Let $ \left( X^3,g \right)$ be a closed, oriented Riemannian $3$-manifold. Choose a spin structure, and denote by $\mathbb S $ the spinor bundle and $\mathbf c $ the Clifford multiplication.
The Dirac operator is obtained as follows. Take the Levi-Civita connection on $\mathbb S$ . That's a first order differential operator from sections of $\mathbb S$ to sections of $T^* X \otimes \mathbb S $. Then we compose by Clifford multiplication seen as a bundle map $T^* X \otimes \mathbb S \to \mathbb S$.
I have come across a similar constructions for symmetric spinors. Namely, denote by $\mathbb S^k $ the $k$th symmetric power of $\mathbb S $. This is the bundle associated to the rank $k+1$ irreducible representation of $\text{SU} (2)$. As such, it inherits a spin connection. Moreover, Clifford multiplication induces a bundle map $T^*X \otimes \mathbb S^k \to \mathbb S^k $ obtained by the restriction of $\mathbf c \otimes 1 \otimes \cdots \otimes 1 + \cdots 1 \otimes \cdots \otimes 1 \otimes \mathbf c $. This defines a first order operator $D$ on sections of $\mathbb S ^k$.

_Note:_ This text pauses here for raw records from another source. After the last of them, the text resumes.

Paper: PMC11095738
Source: Rummagene, which extracts columns of genes from supplementary tables. Genes are given as human symbols even where the study used another organism, and not in the table's order.

Column: pgen.1011268.s011.xlsx-Sheet1-Unnamed_4
Genes (9): CELF2, FPGT-TNNI3K, KMT5A, PML, RBM6, SCFD2, TNNI3K, TNRC6B, ZBTB46
Gene lists read by software from the paper's tables and supplementary files (Rummagene). Names were converted to human gene symbols, whatever the organism studied; row order is not kept.

Genes (13): ABCF1 APAF1 BCL2L11 CMPK1 DKK2 DUSP2 DUSP6 ING4 KEAP1 PCDH20 PDCD4 PTEN RB1
Column: cdr-8-4.nxml-Table_1-Target_or_pathway

Genes (5): FBN2 GC HYCC1 PC QPCT
Column: cdr-8-4.nxml-Table_2-Cancer_type; cdr-8-4.nxml-Table_4-Cancer_type

Genes (14): BCL2 BIRC5 BTG1 DPYD FOXM1 FZD7 HOXA13 PKM PTN RAD18 TGFBR2 TYMS VIM ZBTB7A
Column: cdr-8-4.nxml-Table_4-Target_or_pathway

Paper: PMC11810461
Column: 12263_2017_559_MOESM2_ESM.xlsx-3_Amoxicillin_gene_lists-Unnamed_4
Genes (648): AAR2, ABCC5, ABTB1, ACKR3, ACSS3, ADAM12, AEN, AGO3, ALDOC, ALMS1, ALOX12, AMPD1, ANKRD22, ANKRD37, APC2, APLP2, AREG, ARHGAP20, ARHGAP29, ARID1B, ARID4B, ARID5B, ARL13B, ARL14EP, ARL4A, ARMC5, ASTE1, ATG14, ATP5F1E, AUH, BAG3, BCL6, BEST2, BMF, BMP4, BNIP2, BNIP3L, BORCS5, BPTF, BRD2, BTG2, C10orf88, C21orf91, C2orf42, C9orf152, C9orf85, CA9, CABLES2, CASP10, CASS4, CCDC43, CCDC69, CCDC82, CCDC97, CCL20, CCND1, CCR3, CCR4, CCSER2, CD99, CDC25A, CDC42EP3, CDH6, CDKN1B, CDKN2A, CDKN3, CEBPD, CENPL, CEP350, CFAP161, CFLAR, CHAC1, CHD2, CHD6, CHDH, CHGB, CHORDC1, CIBAR1, CISH, CIT, CITED2, CKAP2L, CLDN4, CLIC2, CLIC5, CLK2, CLN8, CLNS1A, CLU, COLEC11, COPS6, COX6B1, CPEB2, CPT1C, CRACDL, CREB3, CRISPLD2, CSAD, CSNK1A1, CSRNP1, CSRP2, CTSK, CXCL2, CYB561D1, CYB5R2, CYBRD1, CYP1A2, CYP2U1, DAB2, DCUN1D3, DDIT3, DDIT4, DDX18, DDX6, DEFB1, DEGS1, DENND3, DENND4C, DHX35, DKK1, DLG5, DMBT1, DNAJB1, DOCK1, DTL, DTX3, DUSP5, DYNLL1, E2F3, EDC3, EDEM1, EDN1, EEF1A2, EGLN1, EGLN3, EGR1, EID3, EIF1AD, EIF5B, ELK4, ELOVL7, ELP2, EMP1, ENY2, ERO1A, FAM124A, FAM13A, FAM13B, FAM171B, FAM20C, FARS2, FASTKD4, FASTKD5, FBN2, FBXL16, FBXO32, FBXO33, FBXW4, FICD, FKBP10, FLOT1, FLRT2, FLRT3, FMR1, FNBP4, FNDC3B, FOSB, FRMD4A, FTSJ1, FUT2, GADD45G, GAST, GATAD2B, GBE1, GBP1, GCLM, GCOM1, GMPPB, GNA13, GOLGA5, GOLT1B, GPATCH2L, GPCPD1, GPR158, GRB10, GRHL2, GZMA, H1-3, H2BC11, H3-3A, HAMP, HCFC2, HDAC8, HIBCH, HIKESHI, HK2, HMGB3, HMGCR, HMOX1, HNRNPF, HNRNPUL2, HOMEZ, HOXA13, HSP90AA1, HSPA1A, HSPA1L, HSPA5, HSPA8, HSPB8, HSPH1, HYCC2, ID1, ID4, IDH2, IFNL1, IFT52, IFT80, IL10RA, IL1A, IL1RN, IL6, IMP3, ING3, INSIG1, INSIG2, INTS6, IRF1, IRF2BP2, IRGQ, IVL, JMJD6, JTB, KAT5, KATNAL1, KCNQ5, KCTD11, KCTD9, KDM3B, KDM5B, KDM7A, KHNYN, KIAA1586, KIF1B, KIFAP3, KLF3, KLF4, KLHL17, KMT2C, KRIT1, KRR1, LAG3, LCT, LDAH, LGALS9, LHFPL2, LIMA1, LIN52, LIPM, LMO1, LMO4, LRATD1, LRATD2, LRRC23, LRRC42, LRRC8B, LRRC8C, LSMEM1, LY9, MAFB, MAGI1, MAL2, MALT1, MAMLD1, MAP3K5, MAP3K8, MAPDA, MAPK6, MARCHF7, MARCHF8, MARK1, MBLAC2, MBP, MCF2L, MCL1, MECR, MED20, MED6, MEGF9, MEST, METTL23, MFAP1, MFF, MFHAS1, MFSD2A, MICAL1, MICAL3, MID1, MID1IP1, MIOS, MLLT10, MLLT11, MMP9, MOAP1, MRAS, MRPL15, MT-ATP8, MT-CO1, MT-CO3, MT-CYB, MT-ND1, MT-ND2, MT-ND3, MT-ND4, MT-ND4L, MT-ND5, MT1A, MTSS1, MX1, MXI1, MYL11, MYLIP, MYO19, NAB2, NAMPT, NANOS1, NBN, NCDN, NCOA5, NDRG1, NDRG2, NDUFB8, NEK7, NEURL1, NFAT5, NFE2L3, NFIB, NFKBIA, NHSL2, NIBAN2, NIN, NIPSNAP3A, NOA1, NOG, NOL12, NOLC1, NOSTRIN, NPPA, NR2F2, NRG1, NUAK2, OSBPL10, OSGIN1, PABPN1, PALM2AKAP2, PALMD, PANK1, PAPSS2, PARD6B, PARP6, PCIF1, PCNX4, PDE2A, PDGFD, PDK1, PDK3, PDS5B, PEAK1, PECAM1, PEX14, PGAM1, PGBD1, PHF12, PHF20L1, PHLDB1, PIAS2, PIGR, PIK3CG, PINK1, PINX1, PIP5KL1, PLK3, PLOD2, PMAIP1, PMEPA1, PMVK, POLD3, POLM, POLR2C, PPBP, PPIP5K2, PPP1R12B, PPP1R3B, PPP1R3C, PPP2R2C, PRDM1, PRDX2, PRELID2, PRICKLE1, PRPF38A, PRPF39, PRR3, PSAT1, PSEN1, PTBP1, PTGDR2, PTK2B, PTPN1, RAB3A, RAB3GAP1, RABGEF1, RASA4, RASL11B, RASSF8, RBBP8, RBKS, RBL1, RBM38, RBM39, RBM4, RBM4B, RBM6, RCC2, RCCD1, RCOR3, RELT, RESF1, RFX3, RFXAP, RGS2, RHOB, RICTOR, RIMKLB, RIPK1, RNASE10, RND3, RNF111, RNF144B, RNF4, RNF41, RORA, RPL11, RPL12, RPL31, RPS23, RPS27, RRAD, RRP36, RRS1, RTL5, RUNX1T1, S100A11, S100A7, SAMD12, SAMD4A, SAP30L, SAT1, SAV1, SCEL, SCN2B, SCNN1A, SDF2L1, SDHA, SDHAF3, SDR42E1, SEC22C, SELENOS, SEPSECS, SERPINA12, SERPINB9, SERPINC1, SERPINH1, SERTAD2, SERTAD3, SETDB2, SF1, SFMBT1, SFSWAP, SFXN2, SGK1, SGSM1, SIRT4, SLC13A1, SLC22A15, SLC25A27, SLC29A3, SLC30A1, SLC31A1, SLC35D1, SLC35D2, SLC35E1, SLC35F5, SLC3A2, SLC5A3, SLC9A5, SLF2, SMAD6, SMG1, SMTN, SMUG1, SNAPC5, SNIP1, SNRPF, SNX11, SNX18, SNX33, SOBP, SOCS3, SOCS4, SOS2, SPACA4, SPINK9, SPMAP1, SPOPL, SPP1, SPRY1, SPTY2D1, SRC, SRSF5, SRSF6, ST3GAL1, ST7, STAT1, STC2, STRBP, STRN, STX16, SUDS3, SUFU, SUN2, SUSD6, TAF4B, TATDN2, TAX1BP3, TBC1D7, TBC1D9B, TBCC, TBCCD1, TBX18, TBX3, TCAIM, TCF7L2, TCP11L2, TEC, TENT5A, TENT5C, TERF1, TFAP2C, THBD, TIMM8A, TKTL2, TLE4, TMCO2, TMEM171, TMEM181, TMEM45B, TMSB10, TOGARAM2, TOX4, TP53BP1, TPM1, TPM4, TRA2B, TRAFD1, TRIB1, TRIM33, TRIM34, TRMT6, TRPV4, TTC39C, TUBA4A, TUBB3, TUBGCP3, TXK, TXNRD1, UAP1, UBE2J1, UBP1, UBTD1, UBTF, UGCG, UGDH, UMPS, UPB1, UPK3A, URB2, USP18, USP31, USP32, UTP3, VASN, VEZT, VGLL3, VMP1, VPREB3, WASL, WDCP, WDFY2, WDR17, WDR33, WDR76, WFIKKN2, WNT7A, WSB1, WTAP, XRCC2, YAF2, YLPM1, YTHDF1, YWHAG, ZBTB17, ZBTB20, ZBTB24, ZC3H7A, ZFAND5, ZFC3H1, ZFP2, ZFP30, ZMYM4, ZMYND8, ZNF142, ZNF16, ZNF169, ZNF184, ZNF197, ZNF333, ZNF350, ZNF367, ZNF395, ZNF408, ZNF415, ZNF462, ZNF473, ZNF518B, ZNF558, ZNF621, ZNF677, ZNF705A, ZNF770, ZNF79, ZNF792, ZNF84, ZNF850, ZNF99, ZSCAN22, ZSCAN26, ZSWIM6, ZXDB, ZYX

Column: 12263_2017_559_MOESM2_ESM.xlsx-3_Amoxicillin_gene_lists-Unnamed_8
Genes (47): ACO1, ADAT2, ARPC1A, ASB13, ATP6V0A4, BSX, CACNA1C, CAMP, CCK, CLDN11, CLDN12, CLTA, CNBP, CNP, COL27A1, CRP, DARS1, EREG, FMOD, GREB1L, GSTA1, GTF2A1, H2AC12, HELZ2, HEMGN, IBA57, IKZF1, LYG2, MAP3K7CL, MGST2, MRPS25, MTIF3, PAPOLA, PMM2, PNOC, PSMD11, RC3H1, RIC8B, RPL7L1, SCN2A, SETDB1, SLC68A1, SPSB4, STMN1, TMEM61, ZCCHC24, ZNF410

Column: 12263_2017_559_MOESM2_ESM.xlsx-3_Amoxicillin_gene_lists-Unnamed_12; 12263_2017_559_MOESM2_ESM.xlsx-6_Amoxicilin-Pathways-GO_terms-Unnamed_1
Genes (34): AHCYL1, ARPC1A, ASCL2, ATP5F1A, BCO1, C11orf96, CCPG1, CLTA, CNBP, ECRG4, EREG, FABP4, FUBP1, HNRNPH1, HNRNPM, IBA57, IFT20, MAP7D1, MGLL, MID1IP1, MRPS25, MT4, MYL12A, NIT1, RBPMS, RPL7L1, SCARB1, SLC68A1, STMN1, TACC1, TFG, TMEM79, TMPRSS15, ZBTB17
Paper: PMC11491388
Gene lists read by software from the paper's tables and supplementary files (Rummagene). Names were converted to human gene symbols, whatever the organism studied; row order is not kept.

Column: fimmu-15-1412277.nxml-Table_1-Official_Symbol; Table1.xlsx-Sheet1-TableS1_Correlation_between_disulfidptosis-related_genes_and_lncRNAs
Genes (10): GYS1 LRPPRC NCKAP1 NDUFA11 NDUFS1 NUBPL OXSM RPN1 SLC3A2 SLC7A11
Paper: PMC10748205
Gene lists read by software from the paper's tables and supplementary files (Rummagene). Names were converted to human gene symbols, whatever the organism studied; row order is not kept.

Column: viruses-15-02412.nxml--Gene_Symbol
Caption: primer-probe assays (Thermo Fisher Scientific, Waltham, MA, USA). All used assays are listed in **Table 4**  List of predesigned primer/probe pairs used for RT-qPCRIFNB1IFNL2/3HPRT1RPL30CYC1YWHAZATP5B
Genes (134): ACVR1B, ADAR, ADGRF5, ADRB2, AGO2, AGTR1, ANXA4, APLNR, APOM, BANF1, BRAF, BSG, BTN3A2, BTN3A3, BTRC, CACNG1, CAMK2A, CAMP, CAPNS2, CARD9, CAV2, CCT5, CD6, CD7, CEP55, CEP72, CHMP4C, CMKLR1, CMTM6, CRB3, CST4, CUL2, CX3CL1, CXADR, CXCR6, CYBRD1, DDAH2, DDX20, DES, DNAJC14, DNAJC7, DYNLT3, EFNB1, ENTPD2, EPB41L2, EPB41L3, FBXW11, FCGR2A, FCGR2B, FPR1, FTL, FUBP3, FXYD2, FZD7, GATAD2A, GPBAR1, H3C8, H4C1, HAVCR1, HEY1, ICOS, IL1R2, IL27RA, IMPDH1, KIF18A, KIR3DL2, KLHL20, LAIR1, LBH, LGALS8, LITAF, LPAR1, MAG, MMP2, MSI1, MSI2, NAA60, NAB2, NECTIN4, NEUROD2, NPAS4, NUMB, PDK1, PDPN, PIWIL4, PLPPR1, PPP1CC, PRKAR1B, PRKRA, PSMA5, PSME1, PTGER4, PTH1R, RAB43, RAB9A, RBFOX2, RBPMS, RCHY1, RNF5, RPS15A, RTN1, S1PR3, SCN2B, SEMA4D, SH3GLB2, SHARPIN, SLC2A5, SLC38A11, SLC44A5, SLC9B2, SLCO1B1, SLITRK3, SPN, STARD3, STAT5B, STAU2, STUB1, SURF4, SYP, TGIF1, TIGIT, TMEM176B, TNFRSF10A, TNFRSF10B, TOMM34, TRAF1, TREX1, TSG101, TTC1, UBR2, VDAC3, ZAR1L, ZFYVE1, ZMYM6

Column: viruses-15-02412.nxml--Gene_Name
Genes (6): ATP5F1B, CYC1, HPRT1, IFNB1, RPL30, YWHAZ
Column: S0033291723000235sup001.xlsx-Table_4-_conditional_analysis-ID
Caption: click here to view supplementary material
Genes (68): MST1, RPS26, NR6A1, GOLIM4, SLX4, CIMAP1B, SFTPD, STX19, FES, SHTN1, PRUNE1, MICB, MGMT, DYNC1I2, RBM5, SNX27, C4A, ACSF2, HAUS4, FNBP4, CLP1, C3orf62, ADAM22, TICRR, SLC68A1, ZNF335, PRKCSH, FGF23, ZBTB22, DZANK1, GPR75-ASB3, TMT1B, TTL, TMEM87B, BMAL1, CUL3, ACP7, ELP5, TAFA2, SHPK, CTNNB1, EPHA8, ZKSCAN3, FSCN2, APEH, WDR6, GLDC, QRICH1, CFAP74, CNTLN, ZSCAN23, SRARP, CCDC71, IMPDH2, CCDC136, CCHCR1, CDK11B, PPRC1, CTBP2, RAC3, MST1R, P4HTM, ARIH2, SLC35E2B, ATL2, ZCCHC2, ZC3H8, AP3D1

Column: S0033291723000235sup001.xlsx-Table_5-_finemap-ens_gene_id
Caption: click here to view supplementary material
Paper: PMC10806268 (part 20 of 167)
Source: Rummagene, which extracts columns of genes from supplementary tables. Genes are given as human symbols even where the study used another organism, and not in the table's order.

Column: mmc5.xlsx-h_all_v2022_1_Hs_symbols-Unnamed_82
Paper: PMC6892529
Gene lists read by software from the paper's tables and supplementary files (Rummagene). Names were converted to human gene symbols, whatever the organism studied; row order is not kept.

Column: pone.0225886.s006.xls-SampleOutput-Unnamed_1
Caption: RELATED TO UBIQUITIN1 (RUB1) Cq values, identified as ideal reference genes with NormFinder [70–72] (**S6 File**)  NormFinder candidate reference gene input and output.(XLS)  Click here for additional data file
Genes (13): GAPDH, ATP5F1B, TPT1, TMBIM6, RPS13, UBB, S100A6, HSP90AB1, UBC, ACTB, RPS23, FLOT2, CFL1
Paper: PMC8994374
Source: Rummagene, which extracts columns of genes from supplementary tables. Genes are given as human symbols even where the study used another organism, and not in the table's order.

Column: 12967_2022_3363_MOESM1_ESM.docx-1-Gene_name
Caption: valve stenosis. As controls, normal serum were obtained from 30 healthy people (Additional file **1**)  Additional file 1: Table S1. Basic characteristics of control individuals and patients with CAVD. Table S2. The sequence of primers for Qpcr. Table S3. The information of antibodies used for western blot, immunohistochemistry, and Immunofluorescence. Figure S1. Phenotype identification of primary porcine aortic valve interstitial cells. Representative images of immunofluorescence staining of CD31, α-SMA and Vimentin in porcine aortic valve interstitial cells. Scale bar=50 μm. Figure S2. Identification of absorbed NE in porcine aortic valve interstitial cells. pVICs were treated with NE (1 µg/ml) for 4 h. Immunofluorescence staining was used to detect the Intracellular NE fluorescence intensity. Scale bar=25 μm
Genes (5): RUNX2, SPP1, GAPDH, IL6, GRN
Column: supp_gr.275831.121_Supplemental_Table_S9.xlsx-643_overlapped_genes-genename
Caption: Supplemental Material
Genes (491): SLC5A5, IGFBP2, ART4, FBN2, GPER1, PLCD1, TSEN15, EFHD1, MDFI, MAFB, CATSPERD, DOC2B, RNF39, E2F7, CSTA, GPD1, TCIM, IL15RA, CST4, FHL2, DRAXIN, PKIG, ARHGAP30, MUC16, ATP2B2, PPP1R3B, ALDH1A3, CAPN9, DUOXA2, RPP40, PPM1L, HFE, HDGFL3, RALGPS2, SH3RF2, GNAL, NTN3, HCAR2, KCNC4, LAMA1, SCGN, POU3F1, CLMB, PLCL2, SRPX2, KCTD20, PLAC8, SBK1, STARD5, GBP1, SOAT2, GSTA1, RAB9B, TRIM31, CLCN5, ENHO, PSD, ZNF425, ZACN, GPR153, SERPINB5, DLX1, PODNL1, ANGPTL1, MEP1A, TMEM62, EPPK1, SLC24A4, VWA5A, ACHE, SLC6A19, IFT27, SERPIND1, CTSS, TMT1B, CCR10, LIN28B, PTCH1, CPLX2, IGFBP1, TMEM220, TRIM63, SLFN12, CDH3, TMEM151A, ETV7, CETP, PLPPR1, ASF1B, ELOVL3, ZNF385D, MCTP2, MFNG, NALF2, ZC3H12D, PLA2G12B, NHS, DUSP15, MTNAP1, GDA, MLKL, ANKS4B, ADAM23, PRODH2, FGFR2, S1PR2, RFLNB, MTHFD2L, DLX4, MAGEB6, SYTL4, ACOX2, CABYR, CKB, FCRLA, DPYSL2, IL1R2, FOXF2, LNP1, FGA, MSI1, NAP1L2, WNT9A, PALD1, RTL5, ITGA2B, KLLN, KCNK10, LGALS2, APOM, GCKR, SBF2, PAPSS2, BHMT, PDE2A, WFIKKN1, VASH2, PID1, BMP7, GPR161, DSCAML1, CDC42EP3, MTMR11, FHIP1A, ADH4, SLC2A2, CREB5, CRTAC1, ACSM2B, FZD9, FIGN, MDFIC, IFIT3, PPARG, RBM24, SKIDA1, CCDC3, CIBAR2, CST5, JAG2, PLXNA2, EVA1C, OSCP1, TSPAN11, MAD2L1, SLC39A14, APOA4, MUC13, TRIM15, PPFIA3, CD36, FABP2, TAT, MGST1, SFRP4, WHRN, TMEM200B, BICD1, TMEM52, EDN1, RAB37, LIPG, SNED1, TUBA4A, ELOVL6, NPPC, INHBC, DKK4, HSD17B11, PLPPR3, OAS1, CCNE2, IL33, ATP8B1, SLC25A12, NR5A2, FXN, LPP, HCN4, ASB4, TTC39A, DSEL, DNAJB5, CNTN1, TMEM158, SBK3, SORL1, MYCN, KIF5A, PLA2G4C, ADCY1, DRC7, PKLR, IL1R1, GJB5, MMP2, GPR50, CCDC68, SLC9B2, HAVCR1, MATN3, SMOC1, B4GALNT3, ADGRD1, SCN4B, TINCR, P2RY6, MOGAT1, CCN2, LOXL1, HCN2, IRAK2, SULF2, IL17D, ADAMTS6, BMP8A, ODAM, CYP3A43, BTN3A3, CRISPLD2, EEIG2, ROBO4, CYP26A1, SYT17, DGKG, FSTL5, KLF12, AGR2, CDCA7L, NMI, GABBR1, APOF, NLRP1, MAF, DGCR6, PROM2, PGF, DDC, GAS2, SLC39A5, CYP7B1, ZNF467, CD109, STXBP1, NTN1, PLXDC1, SPARC, TNFSF10, TTPA, OPRD1, DNAH10, KIF12, ABCB1, PLEKHB1, TMEM38A, APBB3, NCOA7, A2M, FAM89A, KREMEN2, PLCH2, BEGAIN, TSPAN18, SEPTIN4, SLCO2B1, EPS8L3, PAPPA, CYP4F2, SLC9A3, LPAR6, HMCN2, FIGNL2, RAB42, MT2A, CHRNA5, PDE11A, CDH10, ARFGEF3, TBX15, IFITM2, AHNAK2, COLGALT2, IL18R1, MYADM, IL21R, ARHGAP22, AKR1D1, PLA2G2A, MT1E, CARD6, CNN1, CCDC60, CAP2, CLYBL, MAFA, LAMB3, BEX4, LGALS3, TRIM10, BHLHE41, EMX1, MAPK11, B4GALNT1, CLCA2, PRICKLE2, B3GAT1, ADAMTSL2, EPHX2, TRIM55, SCN3B, TGM2, CAV2, MT1X, TNFRSF13C, SPNS3, ABCB4, SNAI3, CDHR2, INKA1, TCP11L2, SLC4A11, CRIP3, GAS7, SVIP, GAST, AKT3, PAIP2B, MET, FCER1G, PIM1, HMX3, SLC10A5, MAEL, BIN1, ANP32E, EFCAB12, GLIPR2, SESN3, FAM241A, UGT2B4, TRIM29, SPTLC3, GLIS2, GPR137B, TMTC1, POU2AF3, ALDH1L1, ZNF423, FMO5, SERPING1, PROCA1, NRP2, SRD5A1, THAP10, FREM1, PCSK9, CCR6, DNAAF3, MSRB3, SNAI1, VGF, SP6, DPYSL4, ZDHHC22, ADAMTS7, PROM1, BACE1, SQOR, PLEKHA2, RYR1, S1PR3, BHMT2, ISM1, HHAT, TBL1X, APOBR, PRR5L, C9orf152, EMILIN3, CALML6, GM2A, OXCT1, NRARP, HKDC1, BMP2, TESC, RIMS4, ANPEP, SERPINC1, CREB3L3, TTR, BCAT1, CYSRT1, NXPH4, TNFAIP3, FAM20A, TENT5B, HCAR1, ANKUB1, GH2, KCNJ4, OTULINL, CELF3, PIWIL2, SLC38A11, LRATD2, ERBB3, TLCD1, MTTP, SPINK1, SLC5A11, TNS4, KCNE3, PLSCR4, PDGFRB, MEIS3, RAB36, STAMBPL1, SCARA3, PIP5K1B, FGG, EPOP, GRIN3B, ATP9A, FYB2, VPS37D, NAALAD2, ARHGEF28, RNASE7, ADRB2, SGK1, SRGAP3, ANO4, HS3ST6, SLC6A4, FLRT2, NCMAP, TTLL7, MMP14, GPRC5A, B3GNT3, BEX1, PCLO, ITLN2, EMP2, ACSM5, CHD5, CES1, AFAP1L1, WNK4, PALMD, CCNE1, C1QL3, IFITM3, FGB, PLAUR, MFAP3L, TJP2, MPC2, SKP2, ANKRD24, BATF, DIPK1C, EOMES, SLC17A1, GPC4, CPVL, KCNH4, TMEM205, PMAIP1, WNT3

I'd like to know as much as possible about these operators. They are so natural that I am sure they have been studied extensively, I just don't know their name. I am particularly interested in the case $k$ even (and in particular $k=4$) because in that case the operator we obtain does not depend on the spin structure.
Could you please give me a reference where these kind of operators are studied? Thank you very much.